Items from a data source
* * *
Gluconeogenesis, oxaloacetate => fructose-6P (module M00003, complete in this genome):
1. Oxaloacetate => Phosphoenolpyruvate. ATP + Oxaloacetate <=> ADP + Phosphoenolpyruvate + CO2 (R00341, EC 4.1.1.49). Catalysed by phosphoenolpyruvate carboxykinase (ATP): 106348105, 106348189, 106436992, 106398503, 106426236, 106426853, 106382945, 106407681.
2. Phosphoenolpyruvate <=> 2-Phospho-D-glycerate. Reaction R00658 (106354320, 106354361, 106349092, 106367800, 106451107, 106451514, 106451524, 106437895, 106391483, 106396272, 106411976, 111212059), as in step 9 of module M00001.
3. 2-Phospho-D-glycerate <=> 3-Phospho-D-glycerate. Reaction R01518 (106354577, 106356407, 106370078, 106422744, 106400108, 106402942, 106362381, 106452851, 106453134, 106401004, 111213187, 106379996, 106423724, 106444309, 106369988, 106434340), as in step 8 of module M00001.
4. 3-Phospho-D-glycerate <=> 3-Phospho-D-glyceroyl phosphate. Reaction R01512 (106355669, 106354791, 106353104, 106430726, 106452363, 106452368, 106429698, 106377486, 106381505, 111206472, 106389844, 106400714, 106406490, 111210737), as in step 7 of module M00001.
5. 3-Phospho-D-glyceroyl phosphate <=> D-Glyceraldehyde 3-phosphate. Reaction R01061 (106450737, 106365675, 106353401, 106346782, 106362081, 106345953, 106438973, 106429798, 106434792, 106433330, 106445287, 106429670, 106447623, 106376263, 106381508, 106382350, 106390166, 106406867, 106415413, 111213507), as in step 6 of module M00001.
6. D-Glyceraldehyde 3-phosphate <=> Glycerone phosphate. Reaction R01015 (106357589, 106357590, 106354929, 106368808, 106445356, 106445357, 106415572, 106420738), as in step 5 of module M00001.
7. Glycerone phosphate + D-Glyceraldehyde 3-phosphate <=> D-Fructose 1,6-bisphosphate. Reaction R01068 (106349490, 106358261, 106361479, 106367922, 106368818, 106367801, 106370013, 106438881, 106454460, 106445170, 106452433, 106446362, 106425542, 106428297, 106372316, 106372647, 106382027, 106381931, 106389141, 106391482, 106395718, 106405688, 106415318, 106420760, 106410387, 111206734, 111210709, 111207118), as in step 4 of module M00001.
8. D-Fructose 1,6-bisphosphate => D-Fructose 6-phosphate. D-Fructose 1,6-bisphosphate + H2O <=> D-Fructose 6-phosphate + Orthophosphate (R00762, EC 3.1.3.11). Catalysed by fructose-1,6-bisphosphatase I: 106401056, 106415159, 106421663, 106348054, 106445523, 106437677, 106426647, 106382775, 106399660, 111211517, 111211519, 111213425.

Pyruvate oxidation, pyruvate => acetyl-CoA (module M00307, complete in this genome):
1. Pyruvate + Thiamin diphosphate => 2-(alpha-Hydroxyethyl)thiamine diphosphate. Pyruvate + Thiamin diphosphate <=> 2-(alpha-Hydroxyethyl)thiamine diphosphate + CO2 (R00014, EC 1.2.4.1, 4.1.1.1). Catalysed by pyruvate dehydrogenase E1 component subunit alpha: 106347227, 106371042, 106367599, 106370897, 106450194, 106429559, 106433401, 106372897, 106376756, 106400475, 106400477, 106396486; pyruvate dehydrogenase E1 component subunit beta: 106362438, 106361169, 106346079, 106367361, 106366390, 106372077, 106375942, 106387901, 106387520, 106406527; pyruvate decarboxylase: 106371229, 106423972, 106423973, 106435877, 106427901, 106411347.
2. 2-(alpha-Hydroxyethyl)thiamine diphosphate + Enzyme N6-(lipoyl)lysine <=> [Dihydrolipoyllysine-residue acetyltransferase] S-acetyldihydrolipoyllysine + Thiamin diphosphate (R03270, EC 1.2.4.1). Catalysed by pyruvate dehydrogenase E1 component subunit alpha: 106347227, 106371042, 106367599, 106370897, 106450194, 106429559, 106433401, 106372897, 106376756, 106400475, 106400477, 106396486; pyruvate dehydrogenase E1 component subunit beta: 106362438, 106361169, 106346079, 106367361, 106366390, 106372077, 106375942, 106387901, 106387520, 106406527.
3. [Dihydrolipoyllysine-residue acetyltransferase] S-acetyldihydrolipoyllysine <=> Acetyl-CoA + Enzyme N6-(dihydrolipoyl)lysine. Acetyl-CoA + Enzyme N6-(dihydrolipoyl)lysine <=> CoA + [Dihydrolipoyllysine-residue acetyltransferase] S-acetyldihydrolipoyllysine (R02569, EC 2.3.1.12). Catalysed by pyruvate dehydrogenase E2 component (dihydrolipoyllysine-residue acetyltransferase): 106349412, 106348460, 106345655, 106345762, 106367039, 106418616, 106448576, 106445677, 106382003, 106390709, 106390711, 106389162, 106390448, 106416141, 111213384.
* Alternative to steps 1-3: Pyruvate => Acetyl-CoA. Pyruvate + CoA + NAD+ <=> Acetyl-CoA + CO2 + NADH + H+ (R00209, EC 1.2.1.104). Catalysed by pyruvate dehydrogenase E1 component subunit alpha: 106347227, 106371042, 106367599, 106370897, 106450194, 106429559, 106433401, 106372897, 106376756, 106400475, 106400477, 106396486; pyruvate dehydrogenase E1 component subunit beta: 106362438, 106361169, 106346079, 106367361, 106366390, 106372077, 106375942, 106387901, 106387520, 106406527; dihydrolipoyl dehydrogenase: 106358154, 106346399, 106439448, 106452089, 106446625, 106406428, 106418392, 111213442, 111207106; pyruvate dehydrogenase E2 component (dihydrolipoyllysine-residue acetyltransferase): 106349412, 106348460, 106345655, 106345762, 106367039, 106418616, 106448576, 106445677, 106382003, 106390709, 106390711, 106389162, 106390448, 106416141, 111213384.
4. Enzyme N6-(dihydrolipoyl)lysine <=> Enzyme N6-(lipoyl)lysine. Enzyme N6-(dihydrolipoyl)lysine + NAD+ <=> Enzyme N6-(lipoyl)lysine + NADH + H+ (R07618, EC 1.8.1.4). Catalysed by dihydrolipoyl dehydrogenase: 106358154, 106346399, 106439448, 106452089, 106446625, 106406428, 106418392, 111213442, 111207106.
Pathway: Tyrosine metabolism - Pochonia chlamydosporia
KEGG pathway pchm00350
Organism: Pochonia chlamydosporia (Eukaryotes > Fungi > Ascomycetes > Sordariomycetes)
Only part of this genome's gene assignments is listed here.
Class: Metabolism > Amino acid metabolism

Tyrosine degradation, tyrosine => homogentisate (module M00044, complete in this genome)
1. L-Tyrosine => 3-(4-Hydroxyphenyl)pyruvate. L-Tyrosine + 2-Oxoglutarate <=> 3-(4-Hydroxyphenyl)pyruvate + L-Glutamate (R00734, EC 2.6.1.1, 2.6.1.5, 2.6.1.57, 2.6.1.9). Catalysed by histidinol-phosphate aminotransferase: VFPPC_09026, VFPPC_10348; aromatic amino acid aminotransferase I / 2-aminoadipate transaminase: VFPPC_16183; aspartate aminotransferase, cytoplasmic: VFPPC_05231; aspartate aminotransferase, mitochondrial: VFPPC_01086; bifunctional aspartate aminotransferase and glutamate/aspartate-prephenate aminotransferase: VFPPC_10485. Alternatively: L-Tyrosine + H2O + Oxygen <=> 3-(4-Hydroxyphenyl)pyruvate + Ammonia + Hydrogen peroxide (R00729, EC 1.4.3.2). Catalysed by L-amino-acid oxidase: VFPPC_04412, VFPPC_11256.
2. 3-(4-Hydroxyphenyl)pyruvate => Homogentisate. 3-(4-Hydroxyphenyl)pyruvate + Oxygen <=> Homogentisate + CO2 (R02521, EC 1.13.11.27). Catalysed by 4-hydroxyphenylpyruvate dioxygenase: VFPPC_15259.
3. Homogentisate => 4-Maleylacetoacetate. Homogentisate + Oxygen <=> 4-Maleylacetoacetate (R02519, EC 1.13.11.5). Catalysed by homogentisate 1,2-dioxygenase: VFPPC_01270, VFPPC_08542.
4. 4-Maleylacetoacetate <=> 4-Fumarylacetoacetate (R03181, EC 5.2.1.2). Catalysed by maleylacetoacetate isomerase: VFPPC_03227.
5. 4-Fumarylacetoacetate => Acetoacetate + Fumarate. Acetoacetate + Fumarate <=> 4-Fumarylacetoacetate + H2O (R01364, EC 3.7.1.2). Catalysed by fumarylacetoacetase: VFPPC_03228.

Catecholamine biosynthesis, tyrosine => dopamine => noradrenaline => adrenaline (module M00042, partly present)
1. L-Tyrosine => 3,4-Dihydroxy-L-phenylalanine. L-Tyrosine + Oxygen <=> 3,4-Dihydroxy-L-phenylalanine + H2O (R00731, EC 1.14.18.1). Catalysed by tyrosinase: VFPPC_00193, VFPPC_12090.
2. 3,4-Dihydroxy-L-phenylalanine => Dopamine. 3,4-Dihydroxy-L-phenylalanine <=> Dopamine + CO2 (R02080, EC 4.1.1.28). Catalysed by aromatic-L-amino-acid/L-tryptophan decarboxylase: VFPPC_03605.
3. Dopamine => L-Noradrenaline. Reaction R02535. No gene of this genome is placed on this step.
4. L-Noradrenaline => L-Adrenaline. Reaction R02533. No gene of this genome is placed on this step.

Further reactions
5,6-Dihydroxyindole => Indole-5,6-quinone. 2 5,6-Dihydroxyindole + Oxygen <=> 2 Indole-5,6-quinone + 2 H2O (R04884, EC 1.14.18.1). Catalysed by tyrosinase: VFPPC_00193, VFPPC_12090.
L-Tyrosine => Tyramine. L-Tyrosine <=> Tyramine + CO2 (R00736, EC 4.1.1.28). Catalysed by aromatic-L-amino-acid/L-tryptophan decarboxylase: VFPPC_03605.
Tyramine => 4-Hydroxyphenylacetaldehyde. Tyramine + H2O + Oxygen <=> 4-Hydroxyphenylacetaldehyde + Ammonia + Hydrogen peroxide (R02382, EC 1.4.3.21, 1.4.3.4). Catalysed by monoamine oxidase: VFPPC_04894, VFPPC_05708, VFPPC_10257, VFPPC_17893; primary-amine oxidase: VFPPC_05198, VFPPC_09676, VFPPC_10119, VFPPC_10141, VFPPC_10828, VFPPC_14646, VFPPC_16280, VFPPC_17631.
2,5-Dihydroxybenzoate => Maleylpyruvate. 2,5-Dihydroxybenzoate + Oxygen <=> Maleylpyruvate (R02656, EC 1.13.11.4). Catalysed by gentisate 1,2-dioxygenase: VFPPC_06135, VFPPC_10395.
3-Fumarylpyruvate => Pyruvate + Fumarate. 3-Fumarylpyruvate + H2O <=> Fumarate + Pyruvate (R01085, EC 3.7.1.5). Catalysed by acylpyruvate hydrolase: VFPPC_15082.
L-Tyrosine => Dopaquinone. 3,4-Dihydroxy-L-phenylalanine + L-Tyrosine + Oxygen <=> Dopaquinone + 3,4-Dihydroxy-L-phenylalanine + H2O (R02078, EC 1.14.18.1). Catalysed by tyrosinase: VFPPC_00193, VFPPC_12090.
2,4-Dihydroxyhept-2-enedioate => Succinate semialdehyde. Succinate semialdehyde + Pyruvate <=> 2,4-Dihydroxyhept-2-enedioate (R01647, EC 4.1.2.52). Catalysed by 4-hydroxy-2-oxoheptanedioate aldolase: VFPPC_08691, VFPPC_09176, VFPPC_10185.
Succinate semialdehyde => Succinate. Succinate semialdehyde + NAD+ + H2O <=> Succinate + NADH + H+ (R00713, EC 1.2.1.16). Catalysed by succinate-semialdehyde dehydrogenase / glutarate-semialdehyde dehydrogenase: VFPPC_01759, VFPPC_06537, VFPPC_08427.
Succinate semialdehyde => Succinate. Succinate semialdehyde + NADP+ + H2O <=> Succinate + NADPH + H+ (R00714, EC 1.2.1.16, 1.2.1.79). Catalysed by succinate-semialdehyde dehydrogenase / glutarate-semialdehyde dehydrogenase: VFPPC_01759, VFPPC_06537, VFPPC_08427.
Dopamine => 3,4-Dihydroxyphenylacetaldehyde. Dopamine + H2O + Oxygen <=> 3,4-Dihydroxyphenylacetaldehyde + Ammonia + Hydrogen peroxide (R04300, EC 1.4.3.21, 1.4.3.4). Catalysed by monoamine oxidase: VFPPC_04894, VFPPC_05708, VFPPC_10257, VFPPC_17893; primary-amine oxidase: VFPPC_05198, VFPPC_09676, VFPPC_10119, VFPPC_10141, VFPPC_10828, VFPPC_14646, VFPPC_16280, VFPPC_17631.
3-Methoxytyramine => 3-Methoxy-4-hydroxyphenylacetaldehyde. 3-Methoxytyramine + H2O + Oxygen <=> 3-Methoxy-4-hydroxyphenylacetaldehyde + Hydrogen peroxide + Ammonia (R04890, EC 1.4.3.4). Catalysed by monoamine oxidase: VFPPC_04894, VFPPC_05708, VFPPC_10257, VFPPC_17893.
L-Noradrenaline => 3,4-Dihydroxymandelaldehyde. L-Noradrenaline + H2O + Oxygen <=> 3,4-Dihydroxymandelaldehyde + Ammonia + Hydrogen peroxide (R02532, EC 1.4.3.4). Catalysed by monoamine oxidase: VFPPC_04894, VFPPC_05708, VFPPC_10257, VFPPC_17893.
L-Normetanephrine => 3-Methoxy-4-hydroxyphenylglycolaldehyde. L-Normetanephrine + H2O + Oxygen <=> 3-Methoxy-4-hydroxyphenylglycolaldehyde + Ammonia + Hydrogen peroxide (R04893, EC 1.4.3.4). Catalysed by monoamine oxidase: VFPPC_04894, VFPPC_05708, VFPPC_10257, VFPPC_17893.
L-Adrenaline => 3,4-Dihydroxymandelaldehyde. L-Adrenaline + H2O + Oxygen <=> 3,4-Dihydroxymandelaldehyde + Methylamine + Hydrogen peroxide (R02919, EC 1.4.3.4). Catalysed by monoamine oxidase: VFPPC_04894, VFPPC_05708, VFPPC_10257, VFPPC_17893.
L-Metanephrine => 3-Methoxy-4-hydroxyphenylglycolaldehyde. L-Metanephrine + H2O + Oxygen <=> 3-Methoxy-4-hydroxyphenylglycolaldehyde + Hydrogen peroxide + Methylamine (R04894, EC 1.4.3.4). Catalysed by monoamine oxidase: VFPPC_04894, VFPPC_05708, VFPPC_10257, VFPPC_17893.
3,4-Dihydroxyphenylethyleneglycol <=> 3,4-Dihydroxymandelaldehyde. 3,4-Dihydroxyphenylethyleneglycol + NAD+ <=> 3,4-Dihydroxymandelaldehyde + NADH + H+ (R04880, EC 1.1.1.1). Catalysed by S-(hydroxymethyl)glutathione dehydrogenase / alcohol dehydrogenase: VFPPC_18103; alcohol dehydrogenase, propanol-preferring: VFPPC_01046, VFPPC_03898, VFPPC_05706, VFPPC_06540, VFPPC_10725.

Modules complete in this genome
Tyrosine degradation, tyrosine => homogentisate (M00044)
* * *
**PROBLEM DETAILS:**
Whenever a line of the data holds the string "Maleylacetoacetate", pick that line out.

**TASK RESPONSE:**
3. Homogentisate => 4-Maleylacetoacetate. Homogentisate + Oxygen <=> 4-Maleylacetoacetate (R02519, EC 1.13.11.5). Catalysed by homogentisate 1,2-dioxygenase: VFPPC_01270, VFPPC_08542.
4. 4-Maleylacetoacetate <=> 4-Fumarylacetoacetate (R03181, EC 5.2.1.2). Catalysed by maleylacetoacetate isomerase: VFPPC_03227.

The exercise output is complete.